WORK REQUIRED
Where a line in the material below has the string "that", please report it.

-- -- --

Source: Rummagene, which extracts columns of genes from supplementary tables. Genes are given as human symbols even where the study used another organism, and not in the table's order.

Genes (120): MAMDC4, MT1A, CYP2D6, KLKB1, HRCT1, CCDC24, ELL, BRF2, QTRT1, VMO1, ARFGAP1, SLC25A25, PLEKHH3, ASIC3, B4GALNT4, GNRH1, BRICD5, SMC2, CTU1, ZNF624, SLC52A3, LUC7L, KMT5C, PLA2G4B, PNP, DLL4, XRCC3, KCNE4, CHTF18, RNF122, INAFM1, MT1M, KLHL17, CYS1, TTLL3, ARHGAP33, TSNARE1, PRSS53, HYPK, RTEL1, NICOL1, NRARP, PER3, ATF3, LAT, CLK1, DHX34, AGAP6, MKNK2, PRMT2IP, ATXN7L2, CCDC78, TNFRSF6B, HES4, ADAMTS13, IER5L, HOOK2, MXD3, BCL3, RNASE1, NR4A1, TRAF4, CDK10, COLQ, MFAP4, RAPGEF5, APBB3, ADAM8, GSDMB, DDIT3, IRAK3, GADD45B, PDE4B, TNFRSF10B, SNX2, HSPA1B, ENKD1, CPPED1, MAP2K3, JDP2, RBKS, C3AR1, CSF1, UCN, EBPL, HSPA5, NTN4, KDM6B, TNFAIP3, PDHB, CDRT4, AGAP5, RERGL, SCARF1, ALS2CL, SERPINH1, PER1, NR1D2, TRAF1, NUMBL, ZNF284, MYO18A, CARMIL1, EGFL8, AMT, CALM2, DNHD1, CAPN15, RAB3A, METRNL, RETREG1, NR4A3, GPD1L, PLK3, CDK3, DNAJB1, NPIPB5, OGFR, GNLY, QSOX2
Column: pbio.3001986.s037.xlsx-S15_Table-name
Caption: day-night genes were also among the high-confidence seasonal gene sets (Simpson index = 0.27; **S15 Table**)  Overlap between day-night and seasonal high-confidence gene sets.For each gene, the number of tissues in which it is up-regulated in day and/or night as well in specific seasons is provided.(XLSX)  Click here for additional data file

Genes (50): TM4SF1, CNDP1, CD34, GABRG2, TGM2, ITGAX, FOLH1, GABRB2, ENPP2, ERMN, MOBP, GABRA1, APOLD1, AQP4, OLR1, RYR3, GAD2, CCL3L3, PLP1, SLC1A2, CCL3, SLC4A4, ADGRV1, ABCB1, STMN2, IFI27, GJA1, TF, BMPR1B, CLDN11, CAVIN2, VIP, CCL4, ETNPPL, ADGRF5, OPALIN, SYNPR, GAD1, RGS1, MSR1, RELN, SLCO1C1, UGT8, SYT1, GJB6, CNR1, CD74, GPR183, ABCG2, RGS5
Column: pbio.3001986.s039.xlsx-S17_Table-Gene_Symbol
Caption: a variety of brain cell types [59]: astrocytes, neurons, oligodendrocytes, microglia, and endothelial cells (**S17 Table**)  Cell type–specific markers.List of genes serving as cell type–specific markers in the human brain from McKenzie and colleagues [59].(XLSX)  Click here for additional data file

Genes (91): C3AR1, PLAUR, CLOCK, VWF, MKNK2, LPIN1, F2RL3, MUTYH, DLL4, FAS, MT-ND5, RHOB, LTF, PER1, NDUFS1, FGFR2, ATF3, CACNB1, RORC, TRAF1, NR4A1, KLKB1, LAT, THRB, HDC, ETFDH, CDK3, ASNS, PSMC1, DDIT3, LIF, CDK10, F13A1, ASIC3, RHBDF2, CD274, MMP17, HSPG2, RNASE1, TNFAIP3, GPER1, GNRH1, LCAT, CAT, XRCC3, TNFRSF10B, NR1D2, RNF112, ERAP2, HBEGF, RPS6KA2, PLK3, PNP, MT1A, DBP, CATSPER2, IL4R, CRY1, MT-ND6, MT-ND4L, S1PR3, KHK, CA13, SDHB, NR1D1, PRSS53, SERPINE1, GCH1, THRA, APH1B, SQSTM1, SLC29A3, CYP2D6, PC, CDKN1A, BTC, MIF, CPT1A, MAP2K3, HSPA5, MT-CO1, ACAT1, COL11A2, MMP14, TNFRSF4, MT-CO2, NUAK1, CLK1, PDE4B, BMP2, CSF1
Column: pbio.3001986.s040.xlsx-S18_Table-name; pbio.3001986.s042.xlsx-S20_Table-name
Caption: We found that 91 (20%) of these genes are targeted by 1,077 drugs (see **S18**)  Interactions between high-confidence day-night genes and drugs.List of drug-target day-night gene pairs. The number of tissues in which the day-night gene is up-regulated during the day and/or night is provided.(XLSX)  Click here for additional data file

Genes (307): STN1, CALR, CAPN10, CLK2, RNASE1, ABCC10, EEF2K, FLT1, HSPA8, NPY1R, NRG2, HINT1, AMD1, PLK3, STK36, GNMT, HPRT1, GPR35, GNRH1, CRABP2, EHMT1, MAP3K12, PDE4A, PREX2, PAPLN, PSPH, DEPTOR, MPST, PNP, CHST3, ACKR3, HSP90AB1, PIK3CB, OPLAH, DNMT3A, POR, KCND1, XIAP, LAMA5, PPA2, AKT2, RAD52, TSC2, MT1F, FAP, HIF1A, CD52, ACP1, PPAT, C3AR1, NFKB2, NDUFB6, CHURC1, TPSD1, FN1, TAPBP, GEM, NR4A1, PDIA2, PRRC2A, SLC19A1, NME2, HSPA4, TGFA, PRKACB, GH1, GJA4, CACNB4, PLA2G6, BAD, CLU, PRKD2, ACACB, SLC2A3, CLCN2, DFFB, ATP1B3, CRTC2, HSPB2, CLK3, ALOX5, SRGN, PGF, ARRB2, HSPB1, ME3, PSMB5, GGT1, HSPD1, FGR, SLC22A5, CSNK1E, STAT5A, DPP9, ALB, CLK1, MYH7, CTH, MYL2, NCOR2, DDIT3, ATF3, COL6A1, NDUFS4, PSMA6, TGM2, LMNA, CYBB, TCF7L2, CIC, NDUFV2, PMS2, TNFSF13, ADH1B, CYP2D6, TLR2, JUND, TDP1, PTBP1, CDK10, DLG5, TRAF1, PIM3, LAMA4, UNC13D, TRPV1, MKNK2, DOT1L, NDUFA6, ODC1, PLTP, ASIC3, POLR2A, SCN4B, GPT, RARA, FBXL17, DDR1, COL4A1, ALPL, MAPK6, DAGLA, MSH2, POLI, RTN4, TRPC1, DLL4, MAP2K3, MYH14, MADCAM1, SUMO1, NPPA, SOCS1, BCR, HDAC9, MTR, AGT, C5, COXFA4, FOS, CDK3, ITGB2, STK11, HLA-DQA1, ICAM1, NR1D2, CYP51A1, STAT3, HLA-DRB5, PDE1A, TNFRSF10B, PSMB6, COL6A2, EPOR, RARB, SCARB1, HSPA5, FKBP4, PEAR1, EDN1, HYAL2, MDM4, COL1A2, BRD4, LDLR, ALDH1L1, ERRFI1, RFK, JUNB, RBX1, XBP1, FGFRL1, ACTB, REG1A, NDUFA2, AKR1A1, APP, EGFR, PRSS1, BGLAP, XPO1, MAPK7, YEATS4, PSMB3, F10, GNB3, PDE4B, SORCS2, TUBB6, P3H3, FOLR2, MGLL, CPT1B, PRSS3, SGSH, PRSS2, NDUFB3, TPCN1, PPA1, P2RY11, HDAC7, PIP5K1C, XRCC3, L3MBTL1, STK17A, NOS3, ARID1A, NDUFB2, PPP3CB, LAT, HDAC10, S100A4, FES, POLD1, A2M, NOTCH1, ADAMTS1, PSMD14, HLA-DQB1, RGS2, PRPS1, RACGAP1, PIK3C2B, SDF4, PLA2G2A, MYL7, NQO2, HYOU1, MAPKAPK2, ADM, EIF4E, MAP3K20, TTR, TAF1, LIG1, PLCG1, CSF1, SCNN1D, FCGR3A, CTSC, PTGS2, RPSA, AGER, PER1, NDUFAF4, MC1R, PAK4, NUCB1, KLKB1, PLK1, IL11RA, PTPN4, CA12, PPARD, PRSS53, MAPK12, NPEPL1, THPO, NDUFAF2, COMT, KAT2A, SEMA3C, TNK2, TNFAIP3, CKM, S1PR1, MYH7B, NCF4, NDUFB9, NTRK2, EPHA2, BCHE, NDUFC1, CD200, NFKBIA, PSMA1, PSMA2, STMN1, THBD, TLE3, MT1A, SLC7A5, MT2A, TUBB2B, HSPA1A, CD83, GAK
Column: pbio.3001986.s043.xlsx-S21_Table-name; pbio.3001986.s045.xlsx-S23_Table-name
Caption: 307 high-confidence seasonal genes (18%) were present in DGI targeted by 2,632 drugs (see **S21**)  Interactions between high-confidence seasonal genes and drugs.List of drug-target seasonal gene pairs. The number of tissues in which the seasonal gene is up- or down-regulated in each season is provided.(XLSX)  Click here for additional data file

Genes (16): NR1D2, RORA, CLOCK, CIART, CRY1, PER3, RORB, NPAS2, PER2, NR1D1, PER1, TIMELESS, BMAL1, DBP, CRY2, RORC
Column: pbio.3001986.s028.xlsx-S6_Table-Gene_Symbol; pbio.3001986.s047.xlsx-3A-name
Caption: the molecular core clock and are the main regulators of the circadian rhythm [21–23] (**S6 Table**)  List of core clock genes.(XLSX)  Click here for additional data file

Genes (12): DBP, CRY2, BMAL1, PER1, RORC, CIART, PER2, NR1D1, CRY1, PER3, NPAS2, NR1D2
Column: pbio.3001986.s047.xlsx-3C-name
Caption: Supporting Information files. All the data underlying each figure can be found in the **S1 Data**  Raw data used to generate each figure panel.(XLSX)  Click here for additional data file

Genes (13): PER2, BMAL1, CLOCK, PER3, CIART, CRY2, NPAS2, NR1D1, RORC, DBP, CRY1, TIMELESS, NR1D2
Column: pbio.3001986.s047.xlsx-3C-name_1
Caption: Supporting Information files. All the data underlying each figure can be found in the **S1 Data**  Raw data used to generate each figure panel.(XLSX)  Click here for additional data file

Genes (5): UCN, POMC, GNRH1, ADM, GH1
Column: pbio.3001986.s047.xlsx-5D-name
Caption: Supporting Information files. All the data underlying each figure can be found in the **S1 Data**  Raw data used to generate each figure panel.(XLSX)  Click here for additional data file

Genes (5): TSHB, POMC, GH1, FSHB, LHB
Column: pbio.3001986.s047.xlsx-S17-Unnamed_0
Caption: Supporting Information files. All the data underlying each figure can be found in the **S1 Data**  Raw data used to generate each figure panel.(XLSX)  Click here for additional data file

Genes (39): GHRH, CRH, AVP, VIP, LEP, TAC3, UCN2, ADM, NPPB, OXT, PPY, GH1, NPY, POMC, CCK, PROK2, ADCYAP1, RLN2, PENK, GNRH1, UCN, PDYN, GAL, SST, CALCA, IGF2, NMB, NMU, GCG, SCT, GRP, GHRL, NTS, PTHLH, NPFF, TAC1, NPPC, CARTPT, HAMP
Column: pbio.3001986.s047.xlsx-S18-name; pbio.3001986.s047.xlsx-S19B-hormone
Caption: Supporting Information files. All the data underlying each figure can be found in the **S1 Data**  Raw data used to generate each figure panel.(XLSX)  Click here for additional data file

Genes (253): DNAH11, MSI2, DIAPH3, MLLT10, RASD1, ARHGAP1, PRDM15, SMG6, EXD3, NEGR1, DENND1A, PREPL, DRD3, FAM222B, ITPR3, MFSD1, RBM4B, SEMA3F, TRPS1, NKAIN2, QSOX2, ANKFN1, GBF1, ZBTB16, HCK, MEIS1, ATP1B2, CNIH2, GRB10, STX4, ATP2B2, DEDD2, FOXP2, NXPH1, EFCAB8, LRRTM4, SNX29, CNTN4, AGAP1, GLIS3, FNBP4, KLF7, IL1RAPL1, PCDH9, MED12L, EXOC4, FES, KSR2, BCL2, KCNQ5, RBM6, DCC, VWA8, LINGO1, PPM1L, MECP2, CAMKMT, NRG1, MAP2, MAN1A2, ARHGAP15, KAZN, FIBCD1, NOL4, RAB6A, PUM1, CBX1, PML, TGFBI, EP300, EIF4G3, MNT, PDE2A, MYO1H, SLC44A2, GMCL1, SGSM2, SOX5, BANK1, SLC39A8, ASXL3, FBXL17, RHBDL3, PACRG, PDE1C, CUX1, HAPSTR1, PLCH1, USP7, NAGA, ALKBH3, R3HDM2, BICC1, B3GAT1, ASB7, PRKRIP1, NAB2, PAX5, EYA4, PITPNC1, RBFOX1, MEIS2, PHF2, SALL1, MED9, ZMYND8, TMCO4, METTL16, ARID2, NMT1, UBE2E2, MEF2C, IP6K2, UNC5D, BRSK2, MARCHF7, MGAT5B, RGS7BP, PDE4B, MMRN1, DGKG, SAMD5, HS6ST3, PCDH1, LMOD1, SHISA6, ATP8A1, BLTP3A, MED27, SERPINC1, ORAI2, ZCCHC7, MYO16, OLFM4, CNNM2, STAU1, AP2B1, SEC11C, ZBTB37, FURIN, TRPC7, RGS16, HECW2, MDGA1, DDI2, TMEM219, NCEH1, CRIM1, FBXL13, SKAP1, CPNE8, LIN28B, RNASEL, SLC35B4, RTN4RL1, SYT14, GRM5, NRXN1, TEX29, PCSK2, POC5, KLHDC8B, FAM185A, KCNT2, CNTN5, CHCHD3, HDAC4, EFNA5, CALN1, PCYOX1, VRK2, KDM4B, GNAO1, BCAP29, BEGAIN, TTC28, ST18, MTA3, MSRB3, ZNF784, CNKSR2, PAFAH1B1, MPPED2, BTBD9, CADM2, TFEC, ADCY5, TMEM108, SOAT1, PABPC1L, ADARB1, PAM, TNRC6B, USP34, IGF2BP1, ANAPC4, TANC2, PDE10A, NPAS3, SACK1B, TCF12, DLG2, ATXN7L2, PC, PIK3C2A, MTRF1L, WDR90, DAB1, ANP32E, APOE, TCF4, PLCL1, MLF2, RASGRF2, FAM193A, PHACTR1, SKOR2, ARHGAP10, ESYT3, ZCCHC2, MACROD2, SEMA6D, SDK1, ERC2, CSMD3, SCN8A, RREB1, GRIA1, RNF10, FTO, AK5, PTPRD, DGKI, UBR5, RABGAP1L, MAP2K1, ZMIZ2, CA10, CSMD1, CCDC148, GNG7, KDM3B, PRPF3, ROBO2, PCCB, GPC6, RBM19, ASCC3, RERE, RGL1, IFT54, MADD, RC3H2
Column: pbio.3001986.s032.xlsx-S10_Table-Name
Caption: risk of insomnia or to be associated with other sleep traits in humans [30] (**S10 Table**)  Genes associated with sleep traits.List of 254 protein-coding genes expressed in GTEx and that were previously reported to increase the risk of insomnia or to be associated with other sleep traits in humans.(XLSX)  Click here for additional data file

Genes (73): NPPC, FSHB, NMU, TAC3, SST, HAMP, GH1, UCN, CGB1, RLN1, OXT, GAL, CGB2, POMC, CGB3, PTH, LHB, NPW, PPY, INSL5, NTS, CRH, PTHLH, CALCA, ADM, PDYN, GAST, TSHB, NPPB, CGB7, HCRT, IAPP, PRLH, GRP, GHRL, TAC4, ADCYAP1, NMB, GHRH, UTS2, CCK, TRH, UCN2, MLN, TAC1, GCG, RLN3, RLN2, GNRH1, PENK, PYY, AVP, GALP, INSL4, NPB, CARTPT, NPFF, IGF2, INS, CGB5, IGF1, NPY, GIP, CGA, SCT, LEP, PMCH, VIP, CGB8, CALCB, PROK2, UCN3, UTS2B
Column: pbio.3001986.s038.xlsx-S16_Table-Gene_Symbol
Caption: a list of 73 genes with hormone-encoding capability based on Mirabeau and colleagues [45] (**S16 Table**)  List of human hormone genes.List of 62 genes with hormone-encoding capability based on Mirabeau and colleagues [45].(XLSX)  Click here for additional data file

Paper: PMC9934459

-- -- --

EXERCISE ANSWER
Caption: We found that 91 (20%) of these genes are targeted by 1,077 drugs (see **S18**)  Interactions between high-confidence day-night genes and drugs.List of drug-target day-night gene pairs. The number of tissues in which the day-night gene is up-regulated during the day and/or night is provided.(XLSX)  Click here for additional data file
Caption: risk of insomnia or to be associated with other sleep traits in humans [30] (**S10 Table**)  Genes associated with sleep traits.List of 254 protein-coding genes expressed in GTEx and that were previously reported to increase the risk of insomnia or to be associated with other sleep traits in humans.(XLSX)  Click here for additional data file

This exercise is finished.